Synopsis

Out of the substrate, an atomic chain

Physics 2, s115
Under certain conditions, nanowires that form when a metal is deposited on a surface are primarily made of the substrate.
Illustration: D. H. Wei et al., Phys. Rev. Lett. (2009)

The ability to accurately and reproducibly create nanostructures with a known composition and set of properties is a fundamental goal in nanoscience. In addition to the lithographic techniques usually employed in this pursuit, self-assembly or self-organization provides an attractive route towards creating nanoscale objects.

The self-assembly of atoms and molecules deposited on a surface is guided by the competing mechanisms of diffusion, aggregation, and intermixing. However, if intermixing is dominant during the deposition process, the nano-objects that form can be composed of the substrate material instead of the deposited material.
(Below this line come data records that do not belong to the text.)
De Novo Triacylglycerol Biosynthesis TG(10:0/i-14:0/20:0) (SMP0032128, PW033027)

Organism: Homo sapiens
Category: Metabolite Pathway / Metabolic

Summary
A triglyceride (TG, triacylglycerol, TAG, or triacylglyceride) is an ester derived from glycerol and three fatty acids. Triglycerides are the main constituents of body fat in humans and other animals, as well as vegetable fat. They are also present in the blood to enable the bidirectional transference of adipose fat and blood glucose from the liver, and are a major component of human skin oils. (Wikipedia) De novo biosynthesis of triglycerides is also known as the phosphatidic acid pathway, and it is mainly associated with the liver and adipose tissue. All membrane-localized enzymes are coloured dark green in the image. First, dihydroxyacetone phosphate (or glycerone phosphate) from glycolysis is used by the cytosolic enzyme glycerol-3-phosphate dehydrogenase [NAD(+)] to synthesize sn-glycerol 3-phosphate. Second, the mitochondrial outer membrane enzyme glycerol-3-phosphate acyltransferase esterifies an acyl-group to the sn-1 position of sn-glycerol 3-phosphate to form 1-acyl-sn-glycerol 3-phosphate (lysophosphatidic acid or LPA). The next three steps are localized to the endoplasmic reticulum membrane. The enzyme 1-acyl-sn-glycerol-3-phosphate acyltransferase converts LPA into phosphatidic acid (1,2-diacyl-sn-glycerol 3-phosphate) by esterifying an acyl-group to the sn-2 position of the glycerol backbone. Next, magnesium-dependent phosphatidate phosphatase catalyzes the conversion of phosphatidic acid into diacylglycerol. Last, the enzyme diacylglycerol O-acyltransferase synthesizes triacylglycerol from diacylglycerol and a fatty acyl-CoA.

Proteins
Glycerol-3-phosphate acyltransferase 1, mitochondrial (GPAM, Q9HCL2); Glycerol-3-phosphate dehydrogenase [NAD(+)], cytoplasmic (GPD1, P21695); 1-acyl-sn-glycerol-3-phosphate acyltransferase alpha (AGPAT1, Q99943); Diacylglycerol O-acyltransferase 1 (DGAT1, O75907); Phosphatidate phosphatase LPIN1 (LPIN1, Q14693)

Metabolites
Coenzyme A; DG(10:0/i-14:0/0:0); Decanoyl-CoA; Dihydroxyacetone phosphate; Eicosanoyl-CoA; Glycerol 3-phosphate; Hydrogen Ion; Isotetradecanoyl-CoA; LPA(10:0/0:0); NAD; NADH; PA(10:0/i-14:0); Phosphate; TG(10:0/i-14:0/20:0); Water

Reactions
1. NADH + Dihydroxyacetone phosphate + Hydrogen Ion => NAD + Glycerol 3-phosphate; catalysed by Glycerol-3-phosphate dehydrogenase [NAD(+)], cytoplasmic (GPD1)
2. Decanoyl-CoA + Glycerol 3-phosphate => Coenzyme A + LPA(10:0/0:0); catalysed by Glycerol-3-phosphate acyltransferase 1, mitochondrial (GPAM)
3. LPA(10:0/0:0) + Isotetradecanoyl-CoA => Coenzyme A + PA(10:0/i-14:0); catalysed by 1-acyl-sn-glycerol-3-phosphate acyltransferase alpha (AGPAT1)
4. Water + PA(10:0/i-14:0) => DG(10:0/i-14:0/0:0) + Phosphate; catalysed by Phosphatidate phosphatase LPIN1 (LPIN1)
5. DG(10:0/i-14:0/0:0) + Eicosanoyl-CoA => Coenzyme A + TG(10:0/i-14:0/20:0); catalysed by Diacylglycerol O-acyltransferase 1 (DGAT1)

Linked pathways
Glycolysis via Dihydroxyacetone phosphate

References
PMID 18238778, PMID 21873652, PMID 16214399, PMID 8944226, PMID 24549054, PMID 7772607, PMID 14702039, PMID 17974005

Using scanning tunneling microscopy and spectroscopy, D. H. Wei, Chunlei Gao, Kh. Zakeri, and Marek Przybylski at the Max-Planck-Institut für Mikrostrukturphysik in Halle, Germany, report in Physical Review Letters that whether they deposit a submonolayer of chromium, manganese, iron, cobalt, or nickel on a palladium surface, the metal chains that ultimately form are made of palladium. Gao et al. argue that for the particular palladium surface they have chosen to study, intermixing is more energetically feasible than surface diffusion because of the large lattice mismatch between the substrate and the deposited material and they theorize that the deposited atoms simply diffuse into the bulk.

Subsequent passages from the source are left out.